String alignment problem (Fender Modern player Jaguar bass)

Discussion in 'Hardware, Setup & Repair [BG]' started by Jorge1234, Jul 11, 2020.

  1. Jorge1234


    Jul 11, 2020
    Good day,
    So basically I've noticed the strings on my bass don't align properly with the neck, as the E string is really close to the edge of the fretboard while the G string is far from it. I tried to find out where the problem lies, but I haven't been able to pinpoint the cause. Maybe someone might be able to help! 4C05420B-DA7B-4402-B8AE-A1D2D95649D0.jpeg 2A7CF16B-9E65-43F2-ACA6-5BB339C5351D.jpeg FDB5D915-0C6B-499A-8CBC-81FAAB6E3614.jpeg image.jpg
  2. Zooberwerx

    Zooberwerx Gold Supporting Member

    Dec 21, 2002
    Virginia Beach, VA
    Slightly loosening the neck bolts and giving a tug towards the right / treble side may balance-out the real estate.

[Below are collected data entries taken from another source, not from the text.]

Lipoic acid metabolism - Acinetobacter gyllenbergii
KEGG pathway agyl00785
Organism: Acinetobacter gyllenbergii (Prokaryotes > Bacteria > other Gammaproteobacteria > Acinetobacter)
Class: Metabolism > Metabolism of cofactors and vitamins

Pyruvate oxidation, pyruvate => acetyl-CoA (module M00307, complete in this genome)
(1) Pyruvate + Thiamin diphosphate => 2-(alpha-Hydroxyethyl)thiamine diphosphate. Pyruvate + Thiamin diphosphate <=> 2-(alpha-Hydroxyethyl)thiamine diphosphate + CO2 (R00014, EC 1.2.4.1). Catalysed by pyruvate dehydrogenase E1 component: aceE (FPL18_07820).
(2) 2-(alpha-Hydroxyethyl)thiamine diphosphate + Enzyme N6-(lipoyl)lysine <=> [Dihydrolipoyllysine-residue acetyltransferase] S-acetyldihydrolipoyllysine + Thiamin diphosphate (R03270, EC 1.2.4.1). Catalysed by pyruvate dehydrogenase E1 component: aceE.
(3) [Dihydrolipoyllysine-residue acetyltransferase] S-acetyldihydrolipoyllysine => Acetyl-CoA + Enzyme N6-(dihydrolipoyl)lysine. Acetyl-CoA + Enzyme N6-(dihydrolipoyl)lysine <=> CoA + [Dihydrolipoyllysine-residue acetyltransferase] S-acetyldihydrolipoyllysine (R02569, EC 2.3.1.12). Catalysed by pyruvate dehydrogenase E2 component (dihydrolipoyllysine-residue acetyltransferase): FPL18_07825.
* Alternative to steps 1-3: Pyruvate => Acetyl-CoA. Pyruvate + CoA + NAD+ <=> Acetyl-CoA + CO2 + NADH + H+ (R00209, EC 1.2.1.104). Catalysed by pyruvate dehydrogenase E1 component: aceE; dihydrolipoyl dehydrogenase: lpdA (FPL18_11445); pyruvate dehydrogenase E2 component (dihydrolipoyllysine-residue acetyltransferase): FPL18_07825.
(4) Enzyme N6-(dihydrolipoyl)lysine <=> Enzyme N6-(lipoyl)lysine. Enzyme N6-(dihydrolipoyl)lysine + NAD+ <=> Enzyme N6-(lipoyl)lysine + NADH + H+ (R07618, EC 1.8.1.4). Catalysed by dihydrolipoyl dehydrogenase: lpdA.

Lipoic acid biosynthesis, plants and bacteria, octanoyl-ACP => dihydrolipoyl-E2/H (module M00881, complete in this genome)
(1) Octanoyl-[acp] => [Lipoyl-carrier protein E2]-N6-octanoyl-L-lysine. Octanoyl-[acp] + Lipoyl-carrier protein E2 <=> [Lipoyl-carrier protein E2]-N6-octanoyl-L-lysine + Acyl-carrier protein (R12427, EC 2.3.1.181). Catalysed by lipoyl(octanoyl) transferase: lipB (FPL18_11350).
(2) [Lipoyl-carrier protein E2]-N6-octanoyl-L-lysine => Enzyme N6-(dihydrolipoyl)lysine. [Lipoyl-carrier protein E2]-N6-octanoyl-L-lysine + [Fe-S] cluster scaffold protein carrying a [4Fe-4S]2+ cluster + 2 S-Adenosyl-L-methionine + 2 Reduced [2Fe-2S] ferredoxin + 8 H+ <=> Enzyme N6-(dihydrolipoyl)lysine + [Fe-S] cluster scaffold protein + 2 Hydrogen sulfide + 4 Fe2+ + 2 L-Methionine + 2 5'-Deoxyadenosine + 2 Oxidized [2Fe-2S] ferredoxin (R12423, EC 2.8.1.8). Catalysed by lipoyl synthase: lipA (FPL18_18495).
(3) From the substrate of step 1: Octanoyl-[acp] => [Glycine cleavage system H]-N6-octanoyl-L-lysine. Octanoyl-[acp] + Glycine cleavage system H <=> [Glycine cleavage system H]-N6-octanoyl-L-lysine + Acyl-carrier protein (R12428, EC 2.3.1.181). Catalysed by lipoyl(octanoyl) transferase: lipB.
(4) [Glycine cleavage system H]-N6-octanoyl-L-lysine => Dihydrolipoylprotein. [Glycine cleavage system H]-N6-octanoyl-L-lysine + [Fe-S] cluster scaffold protein carrying a [4Fe-4S]2+ cluster + 2 S-Adenosyl-L-methionine + 2 Reduced [2Fe-2S] ferredoxin + 8 H+ <=> Dihydrolipoylprotein + [Fe-S] cluster scaffold protein + 2 Hydrogen sulfide + 4 Fe2+ + 2 L-Methionine + 2 5'-Deoxyadenosine + 2 Oxidized [2Fe-2S] ferredoxin (R12424, EC 2.8.1.8). Catalysed by lipoyl synthase: lipA.

Further reactions
* Dihydrolipoylprotein <=> Lipoylprotein. Dihydrolipoylprotein + NAD+ <=> Lipoylprotein + NADH + H+ (R03815, EC 1.8.1.4). Catalysed by dihydrolipoyl dehydrogenase: lpdA.
* 2-Oxoglutarate + Thiamin diphosphate => 3-Carboxy-1-hydroxypropyl-ThPP. 2-Oxoglutarate + Thiamin diphosphate <=> 3-Carboxy-1-hydroxypropyl-ThPP + CO2 (R00621, EC 1.2.4.2). Catalysed by 2-oxoglutarate dehydrogenase E1 component: FPL18_11435.
* 3-Carboxy-1-hydroxypropyl-ThPP + Enzyme N6-(lipoyl)lysine <=> [Dihydrolipoyllysine-residue succinyltransferase] S-succinyldihydrolipoyllysine + Thiamin diphosphate (R03316, EC 1.2.4.2). Catalysed by 2-oxoglutarate dehydrogenase E1 component: FPL18_11435.
* [Dihydrolipoyllysine-residue succinyltransferase] S-glutaryldihydrolipoyllysine => Enzyme N6-(dihydrolipoyl)lysine + Glutaryl-CoA. Glutaryl-CoA + Enzyme N6-(dihydrolipoyl)lysine <=> CoA + [Dihydrolipoyllysine-residue succinyltransferase] S-glutaryldihydrolipoyllysine (R02571, EC 2.3.1.61). Catalysed by 2-oxoglutarate dehydrogenase E2 component (dihydrolipoamide succinyltransferase): odhB (FPL18_11440).
* [Dihydrolipoyllysine-residue succinyltransferase] S-succinyldihydrolipoyllysine => Succinyl-CoA + Enzyme N6-(dihydrolipoyl)lysine. Succinyl-CoA + Enzyme N6-(dihydrolipoyl)lysine <=> CoA + [Dihydrolipoyllysine-residue succinyltransferase] S-succinyldihydrolipoyllysine (R02570, EC 2.3.1.61). Catalysed by 2-oxoglutarate dehydrogenase E2 component (dihydrolipoamide succinyltransferase): odhB.

Other genes on the map
* gcvH (FPL18_14890): glycine cleavage system protein GcvH [K02437]

Modules complete in this genome
* Pyruvate oxidation, pyruvate => acetyl-CoA (M00307)
* Lipoic acid biosynthesis, plants and bacteria, octanoyl-ACP => dihydrolipoyl-E2/H (M00881)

  3. What @Zooberwerx said. Maybe detune the strings slightly, although it’s not always necessary. Loosen the neck screws a half turn or a turn and shift the neck over slightly. Then hold it all in place as best you can and tighten the screws. It’s a pretty common adjustment on bolt neck instruments. Although, I think you will need to pull the neck to the bass side but I could be thinking that through wrong. Fortunately, it’s easy enough to move it both ways and see where things line up.
    Jorge1234 likes this.
  4. Turnaround

    Turnaround Commercial User

    May 6, 2004
    Toronto Canada
    Independent Instrument Technician
    No, pull it toward the treble side.
  5. ricardol


    Dec 10, 2016
    Apparently, the screw holes of the bridge are poorly positioned. Replacing the bridge with one with 4 fixing screws, such as this hipshot, may solve the problem. The adjustable saddle allows for a side-to-side adjustment.
  6. 96tbird

    96tbird PLEASE STAND BY

    I am sorry my friend but this is wrong. The previous answers are correct. The neck needs a shift to the treble side. It’s a real thing with mass produced bolt on necks. Just like any other adjustments required, it includes aligning the neck.
  7. JeezyMcNuggles

    JeezyMcNuggles Supporting Member

    Feb 23, 2018
    Santa Maria, CA
    I suck, but nobody really notices
    Ehhh, you got a misplaced bridge on that guy. Sorry bout your luck man. Run a piece of tape nice and straight off the bottom of your bridge, and slide it over. Drill and screw. Or...just return it as defective if you can.

    Oh, I see it now. It is your neck. Notice how everything else lines up great. Go with what the other guy said about shifting the neck. ...or just return it as defective.
    Jorge1234 likes this.

  8. Right. I get that right when I’m actually doing it but I get it backwards when I’m trying to picture doing it. :facepalm: :D
    Jorge1234 likes this.
  9. 96tbird

    96tbird PLEASE STAND BY

    Bridge screw holes are drilled in a template or by CNC machines. There is no way that the bridge can be misaligned by more than maybe a millimeter which would have no effect to string alignment that couldn’t be remedied by aligning the neck.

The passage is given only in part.